____ DATA UNDER STUDY

Reactions with no subsystem in Bacteroides dorei CL03T12C01
Subsystem of AGORA2 Bacteroides dorei CL03T12C01, a genome-scale metabolic model of Bacteroides dorei CL03T12C01, version 2.01. It holds 14 reactions and 8 genes.

- ADP [cytosol] + 4 H+ [periplasm] + phosphate [cytosol] => ATP [cytosol] + H2O [cytosol] + 3 H+ [cytosol]. ATP synthase (four protons for one ATP), periplasmatic, no gene assigned.
- 2 H+ [cytosol] + 0.5 O2 [cytosol] + Ubiquinol-8 [cytosol] => H2O [cytosol] + 2 H+ [periplasm] + Ubiquinone-8 [cytosol]. cytochrome oxidase bd (ubiquinol-8: 2 protons), periplasmatic, no gene assigned.
- 2 Fe2+ + H+ + NAD+ <=> 2 Fe3+ + NADH in the cytosol. Fe2 NAD oxidoreductase, encoded by ABI39_RS06080.
- 0.0079397 10-Formyltetrahydrofolate + 0.0079397 2-Demethylmenaquinone 8 + 0.0079397 5-Methyltetrahydrofolate + 0.0079397 acyl carrier protein + 0.0018061 Peptidoglycan polymer (n subunits) + 0.0079397 Adenosylcobalamin + 0.26756 L-alanine + 0.0079397 S-Adenosyl-L-methionine + 0.1934 L-arginine + 0.14833 L-asparagine + 0.14833 L-aspartate + 41.2914 ATP + 0.0079397 calcium(2+) + 0.0079397 Chloride + 0.0085871 cardiolipin (tetraoctadecanoyl, n-C18:0) + 0.0085871 cardiolipin (14-methyl-hexadecanoyl, anteiso-C17) + 0.0085871 cardiolipin (15-methyl-hexadecanoyl, iso-C17) + 0.0079397 CoA + 0.0079397 Co2+ + 0.025039 core oligosaccharide lipid A + 0.026124 CTP + 0.0079397 Cu2+ + 0.056954 L-cysteine + 0.015695 dATP + 0.01118 dCTP + 0.01118 dGTP + DNA replication + 0.02504 dTDP-L-rhamnose + 0.015695 dTTP + 0.0079397 FAD + 0.0079397 Fe2+ + 0.0079397 Fe3+ + 0.261 L-glutamine + 0.261 L-glutamate + 0.40933 Glycine + 0.0079397 Reduced glutathione + 0.042403 GTP + 41.257 H+ + 0.081948 L-histidine + 0.27043 L-isoleucine + 0.0079397 potassium + 0.02504 KDO(2)-lipid IV(A) with laurate + 0.34746 L-leucine + 0.3237 L-lysine + 0.1135 L-methionine + 0.0079397 magnesium + 0.0079397 Mn2+ + 0.0079397 Menaquinone 8 + 0.0079397 NAD+ + 0.0079397 NADP+ + 0.0085871 phosphatidylethanolamine (dioctadecanoyl, n-C18:0) + 0.0085871 Phosphatidylethanolamine (14-methyl-hexadecanoyl, anteiso-C17) + 0.0085871 Phosphatidylethanolamine (15-methyl-hexadecanoyl, iso-C17) + 0.0085871 Phosphatidylglycerol (dioctadecanoyl, n-C18:0) + 0.0085871 Phosphatidylglycerol (14-methyl-hexadecanoyl, anteiso-C17) + 0.0085871 Phosphatidylglycerol (15-methyl-hexadecanoyl, iso-C17) + 0.17619 L-phenylalanine + 0.0079397 Protoheme + 0.16103 L-proline + Protein biosynthesis + 0.0079397 Putrescine + 0.0079397 Pyridoxal 5-phosphate + 0.0079397 Ubiquinone-8 + 0.0079397 Riboflavin + RNA transcription + 0.21675 L-serine + 0.0079397 Siroheme + 0.0079397 sulfate + 0.0079397 Spermidine + 0.0079397 5,6,7,8-Tetrahydrofolate + 0.0079397 Thiamine diphosphate + 0.18684 L-threonine + 0.054496 L-tryptophan + 0.11104 L-tyrosine + 0.0018061 Undecaprenyl diphosphate + 0.028225 UTP + 0.30772 L-valine + 0.0079397 Zinc => 0.0072242 Peptidoglycan polymer (n-1 subunits) + 41.257 ADP + 0.0079397 apoprotein + Produced biomass + 0.0079397 Cobinamide + 0.0079397 5,6-Dimethylbenzimidazole + 45.354 H2O + 41.2491 phosphate + 0.1849 Diphosphate in the cytosol. bio1, no gene assigned.
- H+ + NADH + Riboflavin => NAD+ + Reduced riboflavin in the cytosol. flavin reductase (NAD) (EC 1.5.1.36, 1.5.1.41), encoded by ABI39_RS10870.
- H+ + NADH + Ubiquinone-8 => NAD+ + Ubiquinol-8 in the cytosol. NADH dehydrogenase (ubiquinone-8 ) (EC 1.6.5.3), encoded by GKD17_RS10315 or ABI39_RS12165 or ABI39_RS15145 or GKD17_RS21380.
- 4.5 H+ [cytosol] + NADH [cytosol] + Ubiquinone-8 [cytosol] => 3.5 H+ [periplasm] + NAD+ [cytosol] + Ubiquinol-8 [cytosol]. NADH dehydrogenase (ubiquinone-8 & 3.5 protons), periplasmatic, no gene assigned.
- 2-Demethylmenaquinone 8 + H+ + NADH => 2-Demethylmenaquinol 8 + NAD+ in the cytosol. NADH dehydrogenase (demethylmenaquinone-8 & 0 protons) (EC 1.6.5.3), encoded by GKD17_RS10315 or ABI39_RS15145 or ABI39_RS12165 or GKD17_RS21380.
- Glycerol 3-phosphate + Chinone <=> Dihydroxyacetone phosphate + Hydroquinone in the cytosol. sn-glycerol 3-phosphate:quinone oxidoreductase, encoded by WP_007840051.1.
- 2 H+ [cytosol] + Menaquinol 8 [cytosol] + 0.5 O2 [cytosol] => H2O [cytosol] + 2 H+ [periplasm] + Menaquinone 8 [cytosol]. cytochrome oxidase bd (menaquinol-8: 2 protons), periplasmatic, no gene assigned.
- H+ + Menaquinone 8 + NADH => Menaquinol 8 + NAD+ in the cytosol. NADH dehydrogenase (menaquinone-8 & 0 protons) (EC 1.6.5.3), encoded by GKD17_RS21380 or ABI39_RS12165 or ABI39_RS15145 or GKD17_RS10315.
- Oxidized ferredoxin + Glyceraldehyde 3-phosphate + H2O => 3-Phospho-D-glycerate + Reduced ferredoxin + H+ in the cytosol. D-glyceraldehyde-3-phosphate:ferredoxin oxidoreductase, irreversible, encoded by WP_007852971.1.
- Reduced ferredoxin => Oxidized ferredoxin + Hydrogen in the cytosol. hydrogen:ferredoxin oxidoreductase (EC 1.12.7.2), no gene assigned.
- Hydrogen [cytosol] + 2 H+ [cytosol] + Ubiquinone-8 [cytosol] => 2 H+ [periplasm] + Ubiquinol-8 [cytosol]. hydrogenase (ubiquinone-8: 2 protons), periplasmatic, no gene assigned.
Major Facilitator(MFS) TCDB:2.A.1.14.6, periplasmatic | Chloride [periplasm] <=> Chloride [cytosol] | several | - | - | -
carbon dioxide diffusion extracellular to periplasm | CO2 [extracellular space] <=> CO2 [periplasm] | several | - | - | -
CO2 Transporter via Diffusion, periplasmatic | CO2 [periplasm] <=> CO2 [cytosol] | several | - | - | -
Co2+ diffusion extracellular to periplasm | Co2+ [extracellular space] <=> Co2+ [periplasm] | several | - | - | -
cobalt transport in/out via permease (no H+), periplasmatic | Co2+ [cytosol] <=> Co2+ [periplasm] | several | - | - | -
L-Carnitine diffusion extracellular to periplasm | L-Carnitine [extracellular space] <=> L-Carnitine [periplasm] | several | - | - | -
Carnitine/butyrobetaine antiporter, periplasmatic | L-Carnitine [periplasm] + gamma-butyrobetaine [cytosol] <=> L-Carnitine [cytosol] + gamma-butyrobetaine [periplasm] | several | - | - | -
gamma-butyrobetaine diffusion extracellular to periplasm | gamma-butyrobetaine [extracellular space] <=> gamma-butyrobetaine [periplasm] | several | - | - | -
beta-glucuronidase reaction product export cerivastatin-M1, periplasmatic | cerivastatin-M1 [cytosol] => cerivastatin-M1 [periplasm] | several | - | - | -
cerivastatin-M1 diffusion extracellular to periplasm | cerivastatin-M1 [extracellular space] <=> cerivastatin-M1 [periplasm] | several | - | - | -
beta-glucuronidase reaction product export cerivastatin-M23, periplasmatic | cerivastatin-M23 [cytosol] => cerivastatin-M23 [periplasm] | several | - | - | -
cerivastatin-M23 diffusion extracellular to periplasm | cerivastatin-M23 [extracellular space] <=> cerivastatin-M23 [periplasm] | several | - | - | -
cytosine diffusion extracellular to periplasm | cytosine [extracellular space] <=> cytosine [periplasm] | several | - | - | -
cytosine transport in via proton symport, periplasmatic | cytosine [periplasm] + H+ [periplasm] => cytosine [cytosol] + H+ [cytosol] | several | - | - | -
crotonobetaine diffusion extracellular to periplasm | crotonobetaine [extracellular space] <=> crotonobetaine [periplasm] | several | - | - | -
Crotonobetaine transport, periplasmatic | crotonobetaine [cytosol] => crotonobetaine [periplasm] | several | - | - | -
Cu2+ diffusion extracellular to periplasm | Cu2+ [extracellular space] <=> Cu2+ [periplasm] | several | - | - | -
Copper transport via ABC system, periplasmatic | ATP [cytosol] + Cu2+ [periplasm] + H2O [cytosol] => ADP [cytosol] + Cu2+ [cytosol] + H+ [cytosol] + phosphate [cytosol] | several | - | - | -
Copper export via ATPase, periplasmatic | ATP [cytosol] + Cu2+ [cytosol] + H2O [cytosol] => ADP [cytosol] + Cu2+ [periplasm] + H+ [cytosol] + phosphate [cytosol] | several | - | - | -

Subsystem: Transport, periplasmatic
Further reactions
Cobalt-sirohydrochlorin => Cobalt-factor III. Cobalt-sirohydrochlorin + S-Adenosyl-L-methionine <=> Cobalt-factor III + S-Adenosyl-L-homocysteine (R05808, EC 2.1.1.151). Catalysed by precorrin-2 C20-methyltransferase / precorrin-3B C17-methyltransferase: H0264_20975.
Cobalt-precorrin 4 => Cobalt-precorrin 5A. Cobalt-precorrin 4 + S-Adenosyl-L-methionine <=> Cobalt-precorrin 5A + S-Adenosyl-L-homocysteine (R05810, EC 2.1.1.271). Catalysed by precorrin-4/cobalt-precorrin-4 C11-methyltransferase: cobM.
Cobalt-precorrin 6 => Cobalt-dihydro-precorrin 6. Cobalt-precorrin 6 + NADH + H+ <=> Cobalt-dihydro-precorrin 6 + NAD+ (R05812, EC 1.3.1.106). Catalysed by precorrin-6A/cobalt-precorrin-6A reductase: H0264_20940.
Cobalt-dihydro-precorrin 6 => Cobalt-precorrin 7. Cobalt-dihydro-precorrin 6 + S-Adenosyl-L-methionine <=> Cobalt-precorrin 7 + S-Adenosyl-L-homocysteine + CO2 (R07774, EC 2.1.1.196). Catalysed by precorrin-6B C5,15-methyltransferase / cobalt-precorrin-6B C5,C15-methyltransferase: cbiE.
Cobalt-precorrin 7 => Cobalt-precorrin 8. Cobalt-precorrin 7 + S-Adenosyl-L-methionine <=> Cobalt-precorrin 8 + S-Adenosyl-L-homocysteine (R07775, EC 2.1.1.289). Catalysed by precorrin-6B C5,15-methyltransferase / cobalt-precorrin-6B C5,C15-methyltransferase: cbiE.
Cobalt-precorrin 8 <=> Cobyrinate (R05814, EC 5.4.99.60). Catalysed by precorrin-8X/cobalt-precorrin-8 methylmutase: H0264_20980.
Cobyrinate => Cob(II)yrinate a,c diamide. Cobyrinate + 2 L-Glutamine + 2 ATP + 2 H2O <=> Cob(II)yrinate a,c diamide + 2 L-Glutamate + 2 ADP + 2 Orthophosphate (R05815, EC 6.3.5.11). Catalysed by cobyrinic acid a,c-diamide synthase: H0264_31895.
Malonyl-[acp] methyl ester => 3-Ketoglutaryl-[acp] methyl ester. Malonyl-[acp] methyl ester + Malonyl-[acyl-carrier protein] <=> 3-Ketoglutaryl-[acp] methyl ester + CO2 + Acyl-carrier protein (R10115, EC 2.3.1.179). Catalysed by 3-oxoacyl-[acyl-carrier-protein] synthase II: H0264_08225, H0264_17540.
3-Ketoglutaryl-[acp] methyl ester => 3-Hydroxyglutaryl-[acp] methyl ester. 3-Ketoglutaryl-[acp] methyl ester + NADPH + H+ <=> 3-Hydroxyglutaryl-[acp] methyl ester + NADP+ (R10116, EC 1.1.1.100). Catalysed by 3-oxoacyl-[acyl-carrier protein] reductase: H0264_00160, fabG (H0264_16150), H0264_22305, H0264_24485, fabG (H0264_26385), H0264_33790.
Glutaryl-[acp] methyl ester => 3-Ketopimeloyl-[acp] methyl ester. Glutaryl-[acp] methyl ester + Malonyl-[acyl-carrier protein] <=> 3-Ketopimeloyl-[acp] methyl ester + CO2 + Acyl-carrier protein (R10119, EC 2.3.1.179). Catalysed by 3-oxoacyl-[acyl-carrier-protein] synthase II: H0264_08225, H0264_17540.
3-Ketopimeloyl-[acp] methyl ester => 3-Hydroxypimeloyl-[acp] methyl ester. 3-Ketopimeloyl-[acp] methyl ester + NADPH + H+ <=> 3-Hydroxypimeloyl-[acp] methyl ester + NADP+ (R10120, EC 1.1.1.100). Catalysed by 3-oxoacyl-[acyl-carrier protein] reductase: H0264_00160, fabG, H0264_22305, H0264_24485, H0264_33790.
2-Methoxy-6-all-trans-polyprenyl-1,4-benzoquinol => 5-Methoxy-2-methyl-3-(all-trans-polyprenyl)benzene-1,4-diol. S-Adenosyl-L-methionine + 2-Methoxy-6-all-trans-polyprenyl-1,4-benzoquinol <=> S-Adenosyl-L-homocysteine + 5-Methoxy-2-methyl-3-(all-trans-polyprenyl)benzene-1,4-diol (R09737, EC 2.1.1.201). Catalysed by demethylmenaquinone methyltransferase / 2-methoxy-6-polyprenyl-1,4-benzoquinol methylase: H0264_08680.
D-Fructose 6-phosphate => D-Mannose 6-phosphate. D-Mannose 6-phosphate <=> D-Fructose 6-phosphate (R00772, EC 5.3.1.8). Catalysed by mannose-6-phosphate isomerase: manA (H0264_12240).
D-Mannose 1-phosphate => GDP-mannose. GTP + D-Mannose 1-phosphate <=> Diphosphate + GDP-mannose (R00885, EC 2.7.7.13). Catalysed by mannose-1-phosphate guanylyltransferase: H0264_12205.
D-Glucose 1-phosphate => UDP-glucose. UTP + D-Glucose 1-phosphate <=> Diphosphate + UDP-glucose (R00289, EC 2.7.7.9). Catalysed by UTP--glucose-1-phosphate uridylyltransferase: H0264_09815, H0264_16620.
UDP-glucose => UDP-glucuronate. UDP-glucose + H2O + 2 NAD+ <=> UDP-glucuronate + 2 NADH + 2 H+ (R00286, EC 1.1.1.22). Catalysed by UDPglucose 6-dehydrogenase: H0264_03735.
2-Oxo-3-hydroxy-4-phosphobutanoate <=> O-Phospho-4-hydroxy-L-threonine. O-Phospho-4-hydroxy-L-threonine + 2-Oxoglutarate <=> 2-Oxo-3-hydroxy-4-phosphobutanoate + L-Glutamate (R05085, EC 2.6.1.52). Catalysed by phosphoserine aminotransferase: H0264_04905.
Pyridoxine phosphate => Pyridoxal phosphate. Pyridoxine phosphate + Oxygen <=> Hydrogen peroxide + Pyridoxal phosphate (R00278, EC 1.4.3.5). Catalysed by pyridoxamine 5'-phosphate oxidase: pdxH (H0264_04880).
(2S)-2-Phospholactate => (2S)-Lactyl-2-diphospho-5'-guanosine. (2S)-2-Phospholactate + GTP <=> (2S)-Lactyl-2-diphospho-5'-guanosine + Diphosphate (R09397, EC 2.7.7.68). Catalysed by 2-phospho-L-lactate/phosphoenolpyruvate guanylyltransferase: cofC (H0264_33010).
(2S)-Lactyl-2-diphospho-5'-guanosine + 7,8-Didemethyl-8-hydroxy-5-deazariboflavin => Coenzyme F420-0. 7,8-Didemethyl-8-hydroxy-5-deazariboflavin + (2S)-Lactyl-2-diphospho-5'-guanosine <=> Coenzyme F420-0 + GMP (R09398, EC 2.7.8.28). Catalysed by LPPG:FO 2-phospho-L-lactate transferase: H0264_12270.
GTP => (8S)-3',8-Cyclo-7,8-dihydroguanosine 5'-triphosphate. GTP + S-Adenosyl-L-methionine + Reduced acceptor <=> (8S)-3',8-Cyclo-7,8-dihydroguanosine 5'-triphosphate + 5'-Deoxyadenosine + L-Methionine + Acceptor (R09394, EC 4.1.99.22). Catalysed by GTP 3',8-cyclase: moaA (H0264_33925).
Precursor Z => Molybdopterin. Precursor Z + 2 Thiocarboxy-[sulfur-carrier protein] <=> Molybdopterin + 2 Sulfur-carrier protein (R09395, EC 2.8.1.12). Catalysed by molybdopterin synthase catalytic subunit: H0264_33940.
Adenylated molybdopterin => Molybdoenzyme molybdenum cofactor. Adenylated molybdopterin + Molybdate <=> Molybdoenzyme molybdenum cofactor + AMP + H2O (R09735, EC 2.10.1.1). Catalysed by molybdopterin molybdotransferase: H0264_09820, H0264_33930.
3-Aminopropanal => beta-Alanine. 3-Aminopropanal + NAD+ + H2O <=> beta-Alanine + NADH + H+ (R00904, EC 1.2.1.3). Catalysed by aldehyde dehydrogenase (NAD+): H0264_00240, H0264_02950.
8-Amino-7-(carboxyamino)nonanoate => Dethiobiotin. 8-Amino-7-(carboxyamino)nonanoate + ATP <=> Dethiobiotin + ADP + Orthophosphate (R12934, EC 6.3.3.3). Catalysed by dethiobiotin synthetase: bioD.
L-Glutamate => gamma-L-Glutamyl-L-cysteine. ATP + L-Glutamate + L-Cysteine <=> ADP + Orthophosphate + gamma-L-Glutamyl-L-cysteine (R00894, EC 6.3.2.2). Catalysed by glutamate---cysteine ligase: egtA (H0264_10225).
D-Ribose 5-phosphate + D-Glyceraldehyde 3-phosphate + L-Glutamine => Pyridoxal phosphate. D-Ribose 5-phosphate + D-Glyceraldehyde 3-phosphate + L-Glutamine <=> Pyridoxal phosphate + L-Glutamate + 3 H2O + Orthophosphate (R10089, EC 4.3.3.6). Catalysed by pyridoxal 5'-phosphate synthase pdxS subunit: pdxS (H0264_28275); pyridoxal 5'-phosphate synthase pdxT subunit: pdxT (H0264_28225).
Chorismate => 4-Amino-4-deoxychorismate. Chorismate + L-Glutamine <=> 4-Amino-4-deoxychorismate + L-Glutamate (R01716, EC 2.6.1.85). Catalysed by para-aminobenzoate synthetase component II: H0264_01370; para-aminobenzoate synthetase: pabB (H0264_14990).
4-Amino-4-deoxychorismate => 4-Aminobenzoate. 4-Amino-4-deoxychorismate <=> 4-Aminobenzoate + Pyruvate (R05553, EC 4.1.3.38). Catalysed by 4-amino-4-deoxychorismate lyase: H0264_04490.
Phylloquinone => Phylloquinol. Phylloquinone + NADH + H+ <=> Phylloquinol + NAD+ (R03816, EC 1.6.5.2). Catalysed by NAD(P)H dehydrogenase (quinone): H0264_10200; NAD(P)H dehydrogenase (quinone): H0264_07775.
Heme => Heme O. Heme + H2O + trans,trans-Farnesyl diphosphate <=> Heme O + Diphosphate (R07411, EC 2.5.1.141). Catalysed by heme o synthase: H0264_27135.
GTP => 7,8-Dihydroneopterin 3'-triphosphate. GTP + H2O <=> 7,8-Dihydroneopterin 3'-triphosphate + Formate (R00424, EC 3.5.4.16). Catalysed by GTP cyclohydrolase IA: folE.
4-Methyl-5-(2-phosphooxyethyl)thiazole + 4-Amino-5-hydroxymethyl-2-methylpyrimidine diphosphate => Thiamin monophosphate. 4-Amino-5-hydroxymethyl-2-methylpyrimidine diphosphate + 4-Methyl-5-(2-phosphooxyethyl)thiazole <=> Diphosphate + Thiamin monophosphate (R03223, EC 2.5.1.3). Catalysed by thiamine-phosphate pyrophosphorylase: H0264_37535.
Menaquinone => Menaquinol. Menaquinone + H+ + NADH <=> Menaquinol + NAD+ (R02964, EC 1.6.5.2). Catalysed by NAD(P)H dehydrogenase (quinone): H0264_10200; NAD(P)H dehydrogenase (quinone): H0264_07775.
NAD+ => NADP+. ATP + NAD+ <=> ADP + NADP+ (R00104, EC 2.7.1.23). Catalysed by NAD+ kinase: H0264_18090.
Dihydrofolate <=> Folate. Dihydrofolate + NAD+ <=> Folate + NADH + H+ (R02235, EC 1.5.1.3). Catalysed by dihydrofolate reductase: H0264_09465.
Folate => Tetrahydrofolate. Tetrahydrofolate + 2 NAD+ <=> Folate + 2 NADH + 2 H+ (R00937, EC 1.5.1.3). Catalysed by dihydrofolate reductase: H0264_09465.
Tetrahydrofolate <=> THF-L-glutamate. ATP + Tetrahydrofolate + L-Glutamate <=> ADP + Orthophosphate + THF-L-glutamate (R00942, EC 6.3.2.17). Catalysed by dihydrofolate synthase / folylpolyglutamate synthase: H0264_34665.
Folate => Tetrahydrofolate. Tetrahydrofolate + 2 NADP+ <=> Folate + 2 NADPH + 2 H+ (R00940, EC 1.5.1.3). Catalysed by dihydrofolate reductase: H0264_09465.
Dihydrofolate <=> Folate. Dihydrofolate + NADP+ <=> Folate + NADPH + H+ (R02236, EC 1.5.1.3). Catalysed by dihydrofolate reductase: H0264_09465.
4-Amino-5-hydroxymethyl-2-methylpyrimidine => 4-Amino-2-methyl-5-(phosphooxymethyl)pyrimidine. ATP + 4-Amino-5-hydroxymethyl-2-methylpyrimidine <=> ADP + 4-Amino-2-methyl-5-(phosphooxymethyl)pyrimidine (R03471, EC 2.7.1.49). Catalysed by hydroxymethylpyrimidine/phosphomethylpyrimidine kinase: thiD.
Enzyme N6-(dihydrolipoyl)lysine <=> Enzyme N6-(lipoyl)lysine. Enzyme N6-(dihydrolipoyl)lysine + NAD+ <=> Enzyme N6-(lipoyl)lysine + NADH + H+ (R07618, EC 1.8.1.4). Catalysed by dihydrolipoyl dehydrogenase: lpdA (H0264_07745).
L-Methionine => S-Adenosyl-L-methionine. Orthophosphate + Diphosphate + S-Adenosyl-L-methionine <=> ATP + L-Methionine + H2O (R00177, EC 2.5.1.6). Catalysed by S-adenosylmethionine synthetase: H0264_27600.
Nicotinamide => Nicotinate. Nicotinamide + H2O <=> Nicotinate + Ammonia (R01268, EC 3.5.1.19). Catalysed by nicotinamidase/pyrazinamidase: H0264_37040.
Nicotinate => Nicotinate D-ribonucleotide. Nicotinate D-ribonucleotide + Diphosphate + ADP + Orthophosphate <=> Nicotinate + 5-Phospho-alpha-D-ribose 1-diphosphate + ATP + H2O + H+ (R01724, EC 6.3.4.21). Catalysed by nicotinate phosphoribosyltransferase: H0264_37035.
Cob(I)alamin => Cobamide coenzyme. ATP + Cob(I)alamin <=> Triphosphate + Cobamide coenzyme (R01492, EC 2.5.1.17). Catalysed by cob(I)alamin adenosyltransferase: H0264_07645; cob(I)alamin adenosyltransferase: cobO.
3-(4-Hydroxyphenyl)pyruvate => Homogentisate. 3-(4-Hydroxyphenyl)pyruvate + Oxygen <=> Homogentisate + CO2 (R02521, EC 1.13.11.27). Catalysed by 4-hydroxyphenylpyruvate dioxygenase: hppD (H0264_09010).
L-Cysteine => [Enzyme]-S-sulfanylcysteine. [Enzyme]-cysteine + L-Cysteine <=> [Enzyme]-S-sulfanylcysteine + L-Alanine (R07460, EC 2.8.1.7). Catalysed by cysteine desulfurase: H0264_10220, H0264_33510.
Reduced FMN => Dimethylbenzimidazole. Reduced FMN + Oxygen <=> Dimethylbenzimidazole + D-Erythrose 4-phosphate + H2O (R09083, EC 1.13.11.79). Catalysed by 5,6-dimethylbenzimidazole synthase: bluB (H0264_12380).
7,8-Dihydrobiopterin => Tetrahydrobiopterin. Tetrahydrobiopterin + NADP+ <=> 7,8-Dihydrobiopterin + NADPH + H+ (R11765, EC 1.5.1.3). Catalysed by dihydrofolate reductase: H0264_09465.
THF-polyglutamate <=> THF-polyglutamate. ATP + THF-polyglutamate(n) + L-Glutamate <=> ADP + Orthophosphate + THF-polyglutamate(n+1) (R04241, EC 6.3.2.17). Catalysed by dihydrofolate synthase / folylpolyglutamate synthase: H0264_34665.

________

**ACTIVITY:** Please transcribe the data exactly from its first line. End with the line that contains "- ADP [cytosol]".

**ANSWER FOR THE TASK:**
Reactions with no subsystem in Bacteroides dorei CL03T12C01
Subsystem of AGORA2 Bacteroides dorei CL03T12C01, a genome-scale metabolic model of Bacteroides dorei CL03T12C01, version 2.01. It holds 14 reactions and 8 genes.

- ADP [cytosol] + 4 H+ [periplasm] + phosphate [cytosol] => ATP [cytosol] + H2O [cytosol] + 3 H+ [cytosol]. ATP synthase (four protons for one ATP), periplasmatic, no gene assigned.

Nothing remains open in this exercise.